Statement 1) The number of women enrolled in the class is 3 less than half the number of men enrolled.

w = \(\frac{m}{2} - 3\)

\(\frac{m}{w} = \frac{m}{\frac{m}{2}-3}\)

Clearly INSUFFICIENT.

Statement 2) The number of women enrolled in the class is 2/5 of the number of men enrolled.

w = \(\frac{2}{5}m\)

\(\frac{m}{w} = \frac{m}{\frac{2}{5}m}\)

\(\frac{m}{w} = \frac{5}{2}\)

SUFFICIENT.

OPTION: B

Hi, I know this is a relatively simple question, but I got this wrong because I defaulted to thinking "there is a clear relationship between men and women presented here, therefore statement 1 must be sufficient." Does it not work because the "-3" means that it is not a directly proportional relationship but rather one that is slightly skewed?
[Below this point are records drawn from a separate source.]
long chain fatty acid ester synthesis (engineered) in Pelvetia canaliculata
Subsystem of phaeogem Pelvetia canaliculata, a genome-scale metabolic model of Pelvetia canaliculata. It holds 3 reactions and 24 genes.

- pyruvate + H+ → acetaldehyde + CO2 in the cytosol. Pyruvate carboxy-lyase, encoded by P_canaliculata_contig23_11193_1.
- a long-chain fatty acid + CoA + ATP → a long-chain fatty acyl-CoA + diphosphate + AMP in the cytosol. Palmitate:CoA ligase (AMP-forming), encoded by (P_canaliculata_contig8151_21919_1) or (P_canaliculata_contig14672_5911_1) or (P_canaliculata_contig17491_8847_1) or (P_canaliculata_contig304_13626_1) or (P_canaliculata_contig179_9074_1) or (P_canaliculata_contig9427_23443_1) or (P_canaliculata_contig18708_9422_1) or (P_canaliculata_contig2313_11256_1) or (P_canaliculata_contig6027_19304_1) or (P_canaliculata_contig4470_16763_1 and P_canaliculata_contig6_19247_1) or (P_canaliculata_contig27165_12594_1) or (P_canaliculata_contig70_20486_1) or (P_canaliculata_contig466_17097_1 and P_canaliculata_contig16748_8240_1 and P_canaliculata_contig24261_11627_1) or (P_canaliculata_contig466_17097_1 and P_canaliculata_contig16748_8240_1 and P_canaliculata_contig24261_11627_1 and P_canaliculata_contig70_20486_1).
- a long-chain fatty acyl-CoA + ethanol → a long-chain acyl ethyl ester + CoA in the cytosol. ethanol—long-chain acyl CoA acyltransferase, encoded by (P_canaliculata_contig7406_20980_1) or (P_canaliculata_contig2477_11800_1 and P_canaliculata_contig2256_11033_1) or (P_canaliculata_contig3891_15558_1) or (P_canaliculata_contig17506_8862_1) or (P_canaliculata_contig3891_15558_1 and P_canaliculata_contig17508_8863_1 and P_canaliculata_contig7406_20980_1) or (P_canaliculata_contig17508_8863_1) or (P_canaliculata_contig17506_8862_1 and P_canaliculata_contig67_20120_1).
MapMan bin: External stimuli response > light > UV-A/blue light > PLP-mediated photoperception
Species: Chenopodium quinoa
Database: MapMan bin assignment (MapMan store resource 546)
Identifier: 26.1.2.4
Parent terms: is a External stimuli response > light > UV-A/blue light
Child terms with annotated genes: External stimuli response > light > UV-A/blue light > PLP-mediated photoperception > photoreceptor (PLP) (2)

External stimuli response > light > UV-A/blue light > PLP-mediated photoperception > photoreceptor (PLP) (2):
- aur62026449-ra
- aur62026256-ra
Biosynthesis of various plant secondary metabolites - Methanobrevibacter millerae
KEGG pathway mmil00999
Organism: Methanobrevibacter millerae (Prokaryotes > Archaea > Methanobacteriota > Methanobrevibacter)
Class: Metabolism > Biosynthesis of other secondary metabolites

Reactions:
* L-Methionine => S-Adenosyl-L-methionine. Orthophosphate + Diphosphate + S-Adenosyl-L-methionine <=> ATP + L-Methionine + H2O (R00177, EC 2.5.1.6). Catalysed by S-adenosylmethionine synthetase: metK1 (sm9_1562), metK2 (sm9_1953).
* 3-Dehydroshikimate => 3,5-Dehydroshikimate. 3-Dehydroshikimate + NADP+ <=> 3,5-Dehydroshikimate + NADPH + H+ (R12885, EC 1.1.1.25). Catalysed by shikimate dehydrogenase: aroE (sm9_0117).
One subsystem of AGORA2 Fusobacterium nucleatum 13 3C, a genome-scale metabolic model of Fusobacterium nucleatum 13 3C, version 2.01: 8 reactions and 4 genes.

- dCMP + H2O + H+ -> dUMP + Ammonium in the cytosol. dCMP deaminase irreversible, encoded by HMPREF2085_RS03390.
- dUMP + H2O -> Deoxyuridine + phosphate in the cytosol. 5-Nucleotidase (dUMP) (EC 3.1.3.5, 3.1.3.89), encoded by HMPREF2085_RS07895.
- dUTP + H2O -> dUMP + H+ + Diphosphate in the cytosol. DUTP Diphosphatase (EC 3.6.1.-, 3.6.1.23, 3.6.1.9), encoded by HMPREF2085_RS07080.
- dCMP + H2O -> Deoxycytidine + phosphate in the cytosol. 5-Nucleotidase (dCMP) (EC 3.1.3.5, 3.1.3.89), encoded by HMPREF2085_RS07895.
- CMP + H2O -> Cytidine + phosphate in the cytosol. 5-Nucleotidase (CMP) (EC 3.1.3.5, 3.1.3.91), encoded by HMPREF2085_RS07895.
- dTMP + H2O -> phosphate + Thymidine in the cytosol. 5-Nucleotidase (dTMP) (EC 3.1.3.35, 3.1.3.5, 3.1.3.89), encoded by HMPREF2085_RS07895.
- H2O + P1,P4-Bis(5-uridyl) tetraphosphate; UppppU <-> 2 H+ + UMP + UTP in the cytosol. P1,P4-Bis(5-nucleosyl)-tetraphosphate nucleotidohydrolase (EC 3.6.1.17), encoded by HMPREF2085_RS03510.
- H2O + UMP -> phosphate + Uridine in the cytosol. 5-Nucleotidase (UMP) (EC 3.1.3.5), encoded by HMPREF2085_RS07895.

Genes: HMPREF2085_RS03390, HMPREF2085_RS07080, HMPREF2085_RS07895, HMPREF2085_RS03510

Subsystem: Pyrimidine catabolism
1805475.3 (emmamglass/ProbioticsAndWomensHealth): D-Alanine metabolism
Organism: Bacillus massilinigeriensis
3 reactions and 5 genes.
The model file names no subsystems; reactions are grouped by the subsystem or pathway that their identifiers have in BiGG, VMH, KEGG or MetaCyc.

- L-Alanine ⇌ D-Alanine in the cytosol. ALAR (EC 5.1.1.1), encoded by rrs:RoseRS_2559 or gst:HW35_11420.
- ATP + 2 D-Alanine → ADP + Phosphate + H+ + Ala-Ala in the cytosol. ALAALAr (EC 6.3.2.4), encoded by emt:CPZ25_010890 or bon:A361_01385.
- 2-Oxoglutarate + D-Alanine ⇌ Pyruvate + D-Glutamate in the cytosol. D-Alanine Aminotransferase (EC 2.6.1.21), encoded by apak:AP3564_11335.
phosphatidyl-N-methylethanolamine methyltransferase (1-16:0, 2-16:1), ER membrane (No1) | S-adenosyl-L-methionine [endoplasmic reticulum membrane] + phosphatidyl-N-methylethanolamine (1-16:0, 2-16:1) [endoplasmic reticulum membrane] + 3.9683e-05 prot_G8BUQ4 [cytoplasm] -> H+ [endoplasmic reticulum membrane] + S-adenosyl-L-homocysteine [endoplasmic reticulum membrane] + phosphatidyl-N,N-dimethylethanolamine (1-16:0, 2-16:1) [endoplasmic reticulum membrane] | several | - | G8BUQ4_TETPH | -
phosphatidyl-N,N-dimethylethanolamine methyltransferase (1-16:0, 2-16:1), ER membrane (No1) | S-adenosyl-L-methionine [endoplasmic reticulum membrane] + phosphatidyl-N,N-dimethylethanolamine (1-16:0, 2-16:1) [endoplasmic reticulum membrane] + 3.9683e-05 prot_G8BUQ4 [cytoplasm] -> H+ [endoplasmic reticulum membrane] + S-adenosyl-L-homocysteine [endoplasmic reticulum membrane] + phosphatidylcholine (1-16:0, 2-16:1) [endoplasmic reticulum membrane] | several | - | G8BUQ4_TETPH | -
PE methyltransferase (1-16:0, 2-16:1), ER membrane (No2) | pmet_r_2488 [endoplasmic reticulum membrane] + 9.7012e-06 prot_G8BUV1 [cytoplasm] -> H+ [endoplasmic reticulum membrane] + S-adenosyl-L-homocysteine [endoplasmic reticulum membrane] + phosphatidyl-N-methylethanolamine (1-16:0, 2-16:1) [endoplasmic reticulum membrane] | several | - | G8BUV1_TETPH | -
PE methyltransferase (1-16:0, 2-16:1), ER membrane (No3) | pmet_r_2488 [endoplasmic reticulum membrane] + 9.7012e-06 prot_G8BZJ2 [cytoplasm] -> H+ [endoplasmic reticulum membrane] + S-adenosyl-L-homocysteine [endoplasmic reticulum membrane] + phosphatidyl-N-methylethanolamine (1-16:0, 2-16:1) [endoplasmic reticulum membrane] | several | - | G8BZJ2_TETPH | -
cholinephosphotransferase (1-16:0, 2-16:1), ER membrane | diglyceride (1-16:0, 2-16:1) + CDP-choline -> H+ + CMP + phosphatidylcholine (1-16:0, 2-16:1) | endoplasmic reticulum membrane | 2.7.8.1, 2.7.8.2 | G8BXL8_TETPH | -
CDP-diacylglycerol synthase (1-18:0, 2-16:1), ER membrane | H+ + phosphatidate (1-18:0, 2-16:1) + CTP -> diphosphate + CDP-diacylglycerol (1-18:0, 2-16:1) | endoplasmic reticulum membrane | 2.7.7.41 | G8BNL4_TETPH | -
CDP-diacylglycerol synthase (1-18:0, 2-16:1), ER membrane (reversible) | diphosphate + CDP-diacylglycerol (1-18:0, 2-16:1) -> H+ + phosphatidate (1-18:0, 2-16:1) + CTP | endoplasmic reticulum membrane | 2.7.7.41 | G8BNL4_TETPH | -
PA phosphatase (1-18:0, 2-16:1), ER membrane | H2O + phosphatidate (1-18:0, 2-16:1) -> phosphate + diglyceride (1-18:0, 2-16:1) | endoplasmic reticulum membrane | 3.1.3.4 | G8BQK7_TETPH | -
DAG kinase (1-18:0, 2-16:1), ER membrane | diglyceride (1-18:0, 2-16:1) + CTP -> H+ + phosphatidate (1-18:0, 2-16:1) + CDP | endoplasmic reticulum membrane | 2.7.1.174 | G8BVM4_TETPH | -
ethanolaminephosphotransferase (1-18:0, 2-16:1), ER membrane | diglyceride (1-18:0, 2-16:1) + CDP-ethanolamine -> H+ + CMP + phosphatidylethanolamine (1-18:0, 2-16:1) | endoplasmic reticulum membrane | 2.7.8.1, 2.7.8.2 | G8BXL8_TETPH | -
PE methyltransferase (1-18:0, 2-16:1), ER membrane (arm) | S-adenosyl-L-methionine + phosphatidylethanolamine (1-18:0, 2-16:1) -> pmet_r_2490 | endoplasmic reticulum membrane | - | G8BUQ4_TETPH or G8BUV1_TETPH or G8BZJ2_TETPH | -
PE methyltransferase (1-18:0, 2-16:1), ER membrane (No1) | 3.9683e-05 prot_G8BUQ4 [cytoplasm] + pmet_r_2490 [endoplasmic reticulum membrane] -> H+ [endoplasmic reticulum membrane] + S-adenosyl-L-homocysteine [endoplasmic reticulum membrane] + phosphatidyl-N-methylethanolamine (1-18:0, 2-16:1) [endoplasmic reticulum membrane] | several | - | G8BUQ4_TETPH | -
phosphatidyl-N-methylethanolamine methyltransferase (1-18:0, 2-16:1), ER membrane (No1) | S-adenosyl-L-methionine [endoplasmic reticulum membrane] + phosphatidyl-N-methylethanolamine (1-18:0, 2-16:1) [endoplasmic reticulum membrane] + 3.9683e-05 prot_G8BUQ4 [cytoplasm] -> H+ [endoplasmic reticulum membrane] + S-adenosyl-L-homocysteine [endoplasmic reticulum membrane] + phosphatidyl-N,N-dimethylethanolamine (1-18:0, 2-16:1) [endoplasmic reticulum membrane] | several | - | G8BUQ4_TETPH | -
phosphatidyl-N,N-dimethylethanolamine methyltransferase (1-18:0, 2-16:1), ER membrane (No1) | S-adenosyl-L-methionine [endoplasmic reticulum membrane] + phosphatidyl-N,N-dimethylethanolamine (1-18:0, 2-16:1) [endoplasmic reticulum membrane] + 3.9683e-05 prot_G8BUQ4 [cytoplasm] -> H+ [endoplasmic reticulum membrane] + S-adenosyl-L-homocysteine [endoplasmic reticulum membrane] + phosphatidylcholine (1-18:0, 2-16:1) [endoplasmic reticulum membrane] | several | - | G8BUQ4_TETPH | -
PE methyltransferase (1-18:0, 2-16:1), ER membrane (No2) | 9.7012e-06 prot_G8BUV1 [cytoplasm] + pmet_r_2490 [endoplasmic reticulum membrane] -> H+ [endoplasmic reticulum membrane] + S-adenosyl-L-homocysteine [endoplasmic reticulum membrane] + phosphatidyl-N-methylethanolamine (1-18:0, 2-16:1) [endoplasmic reticulum membrane] | several | - | G8BUV1_TETPH | -
PE methyltransferase (1-18:0, 2-16:1), ER membrane (No3) | 9.7012e-06 prot_G8BZJ2 [cytoplasm] + pmet_r_2490 [endoplasmic reticulum membrane] -> H+ [endoplasmic reticulum membrane] + S-adenosyl-L-homocysteine [endoplasmic reticulum membrane] + phosphatidyl-N-methylethanolamine (1-18:0, 2-16:1) [endoplasmic reticulum membrane] | several | - | G8BZJ2_TETPH | -
cholinephosphotransferase (1-18:0, 2-16:1), ER membrane | diglyceride (1-18:0, 2-16:1) + CDP-choline -> H+ + CMP + phosphatidylcholine (1-18:0, 2-16:1) | endoplasmic reticulum membrane | 2.7.8.1, 2.7.8.2 | G8BXL8_TETPH | -
CDP-diacylglycerol synthase (1-18:1, 2-16:1), ER membrane | H+ + phosphatidate (1-18:1, 2-16:1) + CTP -> diphosphate + CDP-diacylglycerol (1-18:1, 2-16:1) | endoplasmic reticulum membrane | 2.7.7.41 | G8BNL4_TETPH | -
CDP-diacylglycerol synthase (1-18:1, 2-16:1), ER membrane (reversible) | diphosphate + CDP-diacylglycerol (1-18:1, 2-16:1) -> H+ + phosphatidate (1-18:1, 2-16:1) + CTP | endoplasmic reticulum membrane | 2.7.7.41 | G8BNL4_TETPH | -
PA phosphatase (1-18:1, 2-16:1), ER membrane | H2O + phosphatidate (1-18:1, 2-16:1) -> phosphate + diglyceride (1-18:1, 2-16:1) | endoplasmic reticulum membrane | 3.1.3.4 | G8BQK7_TETPH | -
DAG kinase (1-18:1, 2-16:1), ER membrane | diglyceride (1-18:1, 2-16:1) + CTP -> H+ + phosphatidate (1-18:1, 2-16:1) + CDP | endoplasmic reticulum membrane | 2.7.1.174 | G8BVM4_TETPH | -
ethanolaminephosphotransferase (1-18:1, 2-16:1), ER membrane | diglyceride (1-18:1, 2-16:1) + CDP-ethanolamine -> H+ + CMP + phosphatidylethanolamine (1-18:1, 2-16:1) | endoplasmic reticulum membrane | 2.7.8.1, 2.7.8.2 | G8BXL8_TETPH | -
PE methyltransferase (1-18:1, 2-16:1), ER membrane (arm) | S-adenosyl-L-methionine + phosphatidylethanolamine (1-18:1, 2-16:1) -> pmet_r_2491 | endoplasmic reticulum membrane | - | G8BUQ4_TETPH or G8BUV1_TETPH or G8BZJ2_TETPH | -
PE methyltransferase (1-18:1, 2-16:1), ER membrane (No1) | 3.9683e-05 prot_G8BUQ4 [cytoplasm] + pmet_r_2491 [endoplasmic reticulum membrane] -> H+ [endoplasmic reticulum membrane] + S-adenosyl-L-homocysteine [endoplasmic reticulum membrane] + phosphatidyl-N-methylethanolamine (1-18:1, 2-16:1) [endoplasmic reticulum membrane] | several | - | G8BUQ4_TETPH | -
phosphatidyl-N-methylethanolamine methyltransferase (1-18:1, 2-16:1), ER membrane (No1) | S-adenosyl-L-methionine [endoplasmic reticulum membrane] + phosphatidyl-N-methylethanolamine (1-18:1, 2-16:1) [endoplasmic reticulum membrane] + 3.9683e-05 prot_G8BUQ4 [cytoplasm] -> H+ [endoplasmic reticulum membrane] + S-adenosyl-L-homocysteine [endoplasmic reticulum membrane] + phosphatidyl-N,N-dimethylethanolamine (1-18:1, 2-16:1) [endoplasmic reticulum membrane] | several | - | G8BUQ4_TETPH | -
phosphatidyl-N,N-dimethylethanolamine methyltransferase (1-18:1, 2-16:1), ER membrane (No1) | S-adenosyl-L-methionine [endoplasmic reticulum membrane] + phosphatidyl-N,N-dimethylethanolamine (1-18:1, 2-16:1) [endoplasmic reticulum membrane] + 3.9683e-05 prot_G8BUQ4 [cytoplasm] -> H+ [endoplasmic reticulum membrane] + S-adenosyl-L-homocysteine [endoplasmic reticulum membrane] + phosphatidylcholine (1-18:1, 2-16:1) [endoplasmic reticulum membrane] | several | - | G8BUQ4_TETPH | -
PE methyltransferase (1-18:1, 2-16:1), ER membrane (No2) | 9.7012e-06 prot_G8BUV1 [cytoplasm] + pmet_r_2491 [endoplasmic reticulum membrane] -> H+ [endoplasmic reticulum membrane] + S-adenosyl-L-homocysteine [endoplasmic reticulum membrane] + phosphatidyl-N-methylethanolamine (1-18:1, 2-16:1) [endoplasmic reticulum membrane] | several | - | G8BUV1_TETPH | -
PE methyltransferase (1-18:1, 2-16:1), ER membrane (No3) | 9.7012e-06 prot_G8BZJ2 [cytoplasm] + pmet_r_2491 [endoplasmic reticulum membrane] -> H+ [endoplasmic reticulum membrane] + S-adenosyl-L-homocysteine [endoplasmic reticulum membrane] + phosphatidyl-N-methylethanolamine (1-18:1, 2-16:1) [endoplasmic reticulum membrane] | several | - | G8BZJ2_TETPH | -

Would the best approach be to test out different numbers for Statement 1 to see if it still holds the same relationship, or would any ratio with such addition/subtraction provide different values?

fskilnik Bunuel

Yeah I guess there's two ways to think about this. The first is to look for the intuitive / general idea. The second is to prove it's insufficient by counterexample.

Your intuition outlined here is right. It's the "3 less" thing that makes it insufficient. As m and n get large, the significance of that "3 less" shrinks, eventually approaching zero asymptotically.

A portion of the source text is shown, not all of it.